__WHAT THE TASK ASKS__
Between the line containing "Class: Glycan biosynthesis." and the line containing "Only part of" lies a run of lines; give that run again exactly, with both of those lines, and nothing else from the entries below.

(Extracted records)
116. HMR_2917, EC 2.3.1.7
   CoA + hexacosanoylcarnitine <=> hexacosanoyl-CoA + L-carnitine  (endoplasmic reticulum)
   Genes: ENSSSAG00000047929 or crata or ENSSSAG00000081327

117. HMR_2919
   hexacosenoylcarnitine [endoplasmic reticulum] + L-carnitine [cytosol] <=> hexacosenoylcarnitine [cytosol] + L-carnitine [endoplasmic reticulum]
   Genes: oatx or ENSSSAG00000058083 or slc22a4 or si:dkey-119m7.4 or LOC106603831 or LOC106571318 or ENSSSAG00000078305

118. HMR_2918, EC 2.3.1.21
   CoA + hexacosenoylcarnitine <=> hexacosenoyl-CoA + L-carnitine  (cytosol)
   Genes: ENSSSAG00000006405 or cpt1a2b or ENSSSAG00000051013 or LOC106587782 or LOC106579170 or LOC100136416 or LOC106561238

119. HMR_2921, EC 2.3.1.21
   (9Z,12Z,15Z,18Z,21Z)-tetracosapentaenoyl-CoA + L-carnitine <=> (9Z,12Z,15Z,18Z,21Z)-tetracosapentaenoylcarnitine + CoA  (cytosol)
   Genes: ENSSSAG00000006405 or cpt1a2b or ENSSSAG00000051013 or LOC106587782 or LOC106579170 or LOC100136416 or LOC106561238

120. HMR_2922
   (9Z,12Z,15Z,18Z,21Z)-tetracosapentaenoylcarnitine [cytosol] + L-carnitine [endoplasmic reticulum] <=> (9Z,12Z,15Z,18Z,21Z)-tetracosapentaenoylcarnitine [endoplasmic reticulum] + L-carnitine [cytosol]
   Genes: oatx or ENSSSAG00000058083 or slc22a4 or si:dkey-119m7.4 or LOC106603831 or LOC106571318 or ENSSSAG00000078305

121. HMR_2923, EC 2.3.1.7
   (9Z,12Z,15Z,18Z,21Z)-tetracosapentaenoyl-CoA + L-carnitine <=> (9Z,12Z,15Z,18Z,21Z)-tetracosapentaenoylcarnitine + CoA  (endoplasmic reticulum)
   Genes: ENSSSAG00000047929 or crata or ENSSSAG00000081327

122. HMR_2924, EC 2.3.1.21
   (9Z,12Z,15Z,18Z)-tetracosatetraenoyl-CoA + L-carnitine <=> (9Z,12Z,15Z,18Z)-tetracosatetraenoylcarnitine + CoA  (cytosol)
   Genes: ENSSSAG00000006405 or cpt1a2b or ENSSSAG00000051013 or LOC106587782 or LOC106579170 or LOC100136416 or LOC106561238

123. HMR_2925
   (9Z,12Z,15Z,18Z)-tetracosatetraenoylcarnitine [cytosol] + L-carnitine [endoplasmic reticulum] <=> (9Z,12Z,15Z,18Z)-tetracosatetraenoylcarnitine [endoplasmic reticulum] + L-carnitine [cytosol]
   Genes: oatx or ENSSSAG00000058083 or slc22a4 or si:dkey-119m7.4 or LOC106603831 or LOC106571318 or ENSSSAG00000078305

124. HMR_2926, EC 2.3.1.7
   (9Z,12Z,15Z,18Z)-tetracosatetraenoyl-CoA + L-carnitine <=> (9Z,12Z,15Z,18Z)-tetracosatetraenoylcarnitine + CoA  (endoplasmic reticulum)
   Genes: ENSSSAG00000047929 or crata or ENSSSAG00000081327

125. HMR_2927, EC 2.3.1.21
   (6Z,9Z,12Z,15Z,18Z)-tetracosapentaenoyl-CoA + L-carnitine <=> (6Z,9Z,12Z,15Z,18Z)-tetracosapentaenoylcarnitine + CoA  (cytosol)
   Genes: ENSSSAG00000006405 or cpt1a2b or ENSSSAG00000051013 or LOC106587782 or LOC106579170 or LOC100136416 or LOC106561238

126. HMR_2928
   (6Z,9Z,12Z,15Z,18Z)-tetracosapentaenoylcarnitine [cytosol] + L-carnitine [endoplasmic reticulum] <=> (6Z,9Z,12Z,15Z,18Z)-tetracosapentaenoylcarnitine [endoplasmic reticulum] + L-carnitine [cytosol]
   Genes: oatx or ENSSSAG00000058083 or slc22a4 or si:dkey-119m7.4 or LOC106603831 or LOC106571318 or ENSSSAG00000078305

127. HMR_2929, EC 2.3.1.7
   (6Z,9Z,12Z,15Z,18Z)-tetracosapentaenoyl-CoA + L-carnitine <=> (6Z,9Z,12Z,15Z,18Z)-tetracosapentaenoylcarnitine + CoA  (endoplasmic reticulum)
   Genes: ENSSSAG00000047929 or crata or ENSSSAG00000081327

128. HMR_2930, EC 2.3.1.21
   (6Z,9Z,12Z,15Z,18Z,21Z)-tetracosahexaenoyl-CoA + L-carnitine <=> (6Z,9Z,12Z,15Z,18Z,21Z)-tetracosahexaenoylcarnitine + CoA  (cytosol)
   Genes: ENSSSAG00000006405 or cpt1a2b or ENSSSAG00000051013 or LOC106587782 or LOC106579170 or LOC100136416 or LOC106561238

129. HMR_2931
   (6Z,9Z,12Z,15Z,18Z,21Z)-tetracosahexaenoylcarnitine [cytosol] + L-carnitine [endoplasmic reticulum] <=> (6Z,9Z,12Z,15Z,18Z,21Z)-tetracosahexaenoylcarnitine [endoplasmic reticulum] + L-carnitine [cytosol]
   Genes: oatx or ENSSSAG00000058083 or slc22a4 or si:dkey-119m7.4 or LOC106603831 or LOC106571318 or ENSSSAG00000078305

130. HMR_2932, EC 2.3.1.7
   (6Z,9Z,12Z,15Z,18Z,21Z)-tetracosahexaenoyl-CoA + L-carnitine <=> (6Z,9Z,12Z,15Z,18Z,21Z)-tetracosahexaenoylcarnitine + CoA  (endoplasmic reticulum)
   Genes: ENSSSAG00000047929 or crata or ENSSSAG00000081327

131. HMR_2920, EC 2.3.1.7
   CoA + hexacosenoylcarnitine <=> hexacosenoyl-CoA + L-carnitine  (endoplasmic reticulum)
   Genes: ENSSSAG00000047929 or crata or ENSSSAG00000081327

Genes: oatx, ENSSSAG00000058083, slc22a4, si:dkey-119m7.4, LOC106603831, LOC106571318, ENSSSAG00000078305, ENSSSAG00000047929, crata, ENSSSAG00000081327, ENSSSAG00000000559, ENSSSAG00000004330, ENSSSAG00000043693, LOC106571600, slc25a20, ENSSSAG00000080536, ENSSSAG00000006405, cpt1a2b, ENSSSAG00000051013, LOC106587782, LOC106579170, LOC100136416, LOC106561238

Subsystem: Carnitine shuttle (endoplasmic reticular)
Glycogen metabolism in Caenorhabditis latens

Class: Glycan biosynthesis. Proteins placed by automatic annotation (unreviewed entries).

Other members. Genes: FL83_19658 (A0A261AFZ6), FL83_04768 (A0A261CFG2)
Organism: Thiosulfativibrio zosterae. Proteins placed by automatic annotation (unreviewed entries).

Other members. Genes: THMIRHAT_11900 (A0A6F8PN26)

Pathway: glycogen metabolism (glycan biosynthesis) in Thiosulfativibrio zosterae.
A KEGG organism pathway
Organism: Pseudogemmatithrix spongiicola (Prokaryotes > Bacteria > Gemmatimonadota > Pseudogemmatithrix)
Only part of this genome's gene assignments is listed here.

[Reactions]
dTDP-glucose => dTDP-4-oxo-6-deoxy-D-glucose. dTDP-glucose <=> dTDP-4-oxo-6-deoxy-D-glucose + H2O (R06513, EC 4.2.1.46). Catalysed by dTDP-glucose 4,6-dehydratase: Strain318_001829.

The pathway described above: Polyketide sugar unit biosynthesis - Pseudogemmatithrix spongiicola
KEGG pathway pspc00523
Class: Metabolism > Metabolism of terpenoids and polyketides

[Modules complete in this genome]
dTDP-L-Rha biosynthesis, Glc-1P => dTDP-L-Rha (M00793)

__EXERCISE SOLUTION__
Class: Glycan biosynthesis. Proteins placed by automatic annotation (unreviewed entries).

Other members. Genes: FL83_19658 (A0A261AFZ6), FL83_04768 (A0A261CFG2)
Organism: Thiosulfativibrio zosterae. Proteins placed by automatic annotation (unreviewed entries).

Other members. Genes: THMIRHAT_11900 (A0A6F8PN26)

Pathway: glycogen metabolism (glycan biosynthesis) in Thiosulfativibrio zosterae.
A KEGG organism pathway
Organism: Pseudogemmatithrix spongiicola (Prokaryotes > Bacteria > Gemmatimonadota > Pseudogemmatithrix)
Only part of this genome's gene assignments is listed here.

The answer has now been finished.